There will also be special teams to deal with the prevention of falls, a major cause of aged illness, and extra work done for stroke sufferers. There'll be £120m to refurbish the old 30-plus bedded Nightingale wards into bays of four or six, to get rid of the mixed-sex arrangements that so many older people find distressing.

There will be fair shares of investment money into procedures older people need, such as cataract operations (70,000 in the next three years), hip and knee replacements (16,000 ditto), coronary artery clean-outs (3,000) and, according to the NHS plan, another 7,800 nurses, 2,500 therapists and 200 more consultants.

Sitting at the press launch of all these goodies, I found I had entered that last paragraph under the heading "pie-in-the-sky". It sounds great ­ but where are all these people coming from?

Many trusts are struggling with nurse shortages of between 12 to 16 per cent below establishment and no hope of recruiting replacements, because there aren't any available (though agencies seem to be doing quite well). As to the future, it appears that the number of applicants for training is diminishing. So it ain't about to get a lot better.

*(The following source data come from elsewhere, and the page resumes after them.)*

1328.24 (emmamglass/PATHGENN): Transport
Organism: Streptococcus anginosus
43 reactions.
The model file names no subsystems; reactions are grouped by the subsystem or pathway that their identifiers have in BiGG, VMH, KEGG or MetaCyc.

- Thyminose [extracellular] + H2O [extracellular] + ATP [cytosol] -> ADP [cytosol] + Phosphate [cytosol] + H+ [cytosol] + Thyminose [cytosol]. Monosaccharide-Transporting Atpase (EC 3.6.3.17), no gene assigned.
- Thyminose [extracellular] <-> Thyminose [cytosol]. Trans-Rxnavi-26433.Ce.Brachyexp.2-Deoxyribose_2-Deoxyribose, no gene assigned.
- 2 H+ [extracellular] + 2 L-Leucine [extracellular] <-> 2 H+ [cytosol] + 2 L-Leucine [cytosol]. Cotransport of L-leucine and H+, no gene assigned.
- 2 L-Methionine [extracellular] + 2 H+ [extracellular] <-> 2 L-Methionine [cytosol] + 2 H+ [cytosol]. Cotransport of L-methionine and H+, no gene assigned.
- Citrulline [extracellular] <-> Citrulline [cytosol]. TRANS-RXN-227.cm, no gene assigned.
- 2 NADPH [cytosol] + O2 [cytosol] + 14 H+ [cytosol] -> 2 H2O [extracellular] + 2 NADP [cytosol] + 12 H+ [extracellular]. Light_rxn_1, no gene assigned.
- Co2+ [extracellular] + H2O [extracellular] + ATP [cytosol] <-> ADP [cytosol] + Phosphate [cytosol] + H+ [cytosol] + Co2+ [cytosol]. Rxnbwi-115367.Ce, no gene assigned.
- L-Proline [extracellular] <-> L-Proline [cytosol]. L-proline transport via diffusion (extracellular to periplasm), no gene assigned.
- Nicotinamide [extracellular] <-> Nicotinamide [cytosol]. Nicotinamide Transport, no gene assigned.
- Folate [extracellular] <-> Folate [cytosol]. Folate Transport (Plasma Membrane), no gene assigned.
- 2 L-Phenylalanine [extracellular] + 2 H+ [extracellular] <-> 2 L-Phenylalanine [cytosol] + 2 H+ [cytosol]. Cotransport of L-phenylalanine and H+, no gene assigned.
- D-mannose-6-phosphate [extracellular] + H+ [extracellular] <-> H+ [cytosol] + D-mannose-6-phosphate [cytosol]. MAN6P transport in/out via proton symport, no gene assigned.
- 2 Phosphate [extracellular] + D-mannose-6-phosphate [extracellular] <-> 2 Phosphate [cytosol] + D-mannose-6-phosphate [cytosol]. Mannose-6-phosphate transport via phosphate antiport (periplasm), no gene assigned.
- Deoxycytidine [extracellular] <-> Deoxycytidine [cytosol]. deoxycytidine transport via diffusion (extracellular to periplasm), no gene assigned.
- Sulfate [extracellular] + 2 Na+ [extracellular] <-> Sulfate [cytosol] + 2 Na+ [cytosol]. sulfate transport via sodium symport, no gene assigned.
- Menaquinol 8 [extracellular] + Trithionate [extracellular] <-> Menaquinone 8 [cytosol] + Sulfite [cytosol] + H2S2O3 [cytosol]. Trithionate Reductase, no gene assigned.
- H+ [extracellular] + Sulfite [extracellular] <-> H+ [cytosol] + Sulfite [cytosol]. sulfate transport exchange via proton symport, no gene assigned.
- BIOT [extracellular] <-> BIOT [cytosol]. TRANS-RXN0-240.cp, no gene assigned.
- Mg [extracellular] <-> Mg [cytosol]. magnesium transport in/out via permease (no H+) (EC 1.A.35.-.-), no gene assigned.
- Deoxyguanosine [extracellular] <-> Deoxyguanosine [cytosol]. deoxyguanosine transport via diffusion (extracellular to periplasm), no gene assigned.
- Ca2+ [extracellular] <-> Ca2+ [cytosol]. calcium (Ca+2) transport via diffusion (extracellular to periplasm), no gene assigned.
- 2 Cl- [extracellular] + H+ [extracellular] <-> H+ [cytosol] + 2 Cl- [cytosol]. Chloride/Proton Antiport, no gene assigned.
- L-Tryptophan [extracellular] <-> L-Tryptophan [cytosol]. tryptophan uptake, no gene assigned.
- Riboflavin [extracellular] <-> Riboflavin [cytosol]. Riboflavin permease, no gene assigned.
- Deoxyadenosine [extracellular] <-> Deoxyadenosine [cytosol]. deoxyadenosine transport via diffusion (extracellular to periplasm), no gene assigned.
- Thiamin [extracellular] <-> Thiamin [cytosol]. Thiamine transport via diffusion (extracellular to periplasm), no gene assigned.
- H+ [extracellular] + Nitrite [extracellular] + 3 Menaquinol 8 [extracellular] -> 2 H2O [cytosol] + NH3 [cytosol] + 3 Menaquinone 8 [cytosol]. Nitrite reductase (Menaquinol-8), no gene assigned.
- L-Valine [extracellular] <-> L-Valine [cytosol]. Trans-Rxnbwi-115362.Ce.Maizeexp.Val_Val, no gene assigned.
- L-Tyrosine [extracellular] <-> L-Tyrosine [cytosol]. L-tyrosine transport via diffusion (extracellular to periplasm), no gene assigned.
- 2 H+ [extracellular] + 2 L-Histidine [extracellular] <-> 2 H+ [cytosol] + 2 L-Histidine [cytosol]. Cotransport of L-histidine and H+, no gene assigned.
- 2 H+ [extracellular] + 2 L-Cysteine [extracellular] <-> 2 H+ [cytosol] + 2 L-Cysteine [cytosol]. Cotransport of L-cysteine and H+, no gene assigned.
- Pyridoxol [extracellular] <-> Pyridoxol [cytosol]. Vitamin B6 Transport (Plasma Membrane), no gene assigned.
- Mn2+ [extracellular] <-> Mn2+ [cytosol]. manganese transport in via permease (no H+), no gene assigned.
- L-Arginine [extracellular] + L-Glutamine [extracellular] <-> L-Arginine [cytosol] + L-Glutamine [cytosol]. sodium independent glutamine/arginine exchange, no gene assigned.
- L-Arginine [extracellular] + H+ [extracellular] <-> L-Arginine [cytosol] + H+ [cytosol]. arginine mitochondrial transport via proton symport, no gene assigned.
- L-Glutamate [extracellular] + L-Aspartate [extracellular] <-> L-Glutamate [cytosol] + L-Aspartate [cytosol]. aspartate-glutamate peroxisomal shuttle, no gene assigned.
- L-Lysine [extracellular] + H+ [extracellular] <-> L-Lysine [cytosol] + H+ [cytosol]. L-Lysine Transport Out Via Proton Antiport Reversible, no gene assigned.
- 2 L-Alanine [extracellular] + 2 H+ [extracellular] <-> 2 L-Alanine [cytosol] + 2 H+ [cytosol]. Cotransport of L-alanine and H+, no gene assigned.
- 2 Glycine [extracellular] + 2 H+ [extracellular] <-> 2 Glycine [cytosol] + 2 H+ [cytosol]. Cotransport of L-glycine and H+, no gene assigned.
- L-Isoleucine [extracellular] + Na+ [extracellular] <-> L-Isoleucine [cytosol] + Na+ [cytosol]. L-Isoleucine Transport In Via Sodium Symport, no gene assigned.
- 2 L-Serine [extracellular] + 2 H+ [extracellular] <-> 2 L-Serine [cytosol] + 2 H+ [cytosol]. Cotransport of L-serine and H+, no gene assigned.
- L-Asparagine [extracellular] + Na+ [extracellular] <-> L-Asparagine [cytosol] + Na+ [cytosol]. Asparagine/Na+ symporter, no gene assigned.
- L-Threonine [extracellular] + Na+ [extracellular] <-> L-Threonine [cytosol] + Na+ [cytosol]. L-threonine  via sodium symport (periplasm), no gene assigned.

There is mention of "modern matrons" to provide "leadership" ­ although how they will be able do that to any effect isn't explained. Nor are we told how a new "Health and Social Care Partnership" will operate. At present, many old people find that they slip between NHS provision and social services support, because each section has its own budget and both sides jockey to make the other lot pay. Questions about whether there will be single-stream funding to close that net, as recommended by the Royal Commission on Elderly Care, still go unanswered.

Another omission is any mention of a quiet little scandal uncovered last year by the National Primary Care Research and Development Centre at Manchester University. They found that, in about a third of nursing homes, a fee is paid to GPs to care for the residents. This cost is inevitably passed on to the residents, so that in effect they pay for GP care that the rest of us get free on the NHS. This is appalling ageism.

As Tessa Harding, head of policy at Help the Aged, says, "It's bad enough that older people in care homes are charged for the sort of personal care (washing, feeding, toileting) that hospital patients get free on the NHS. Now it turns out that some of them are also being charged for GP care. From all the Government says in the NSF about their rejection of ageism, this can't be acceptable to them."

So, as I say, a curate's egg. Well done for the good parts, but forgive me and my long memory of past failures if I wait a bit longer to produce hearty cheers. I've been here before.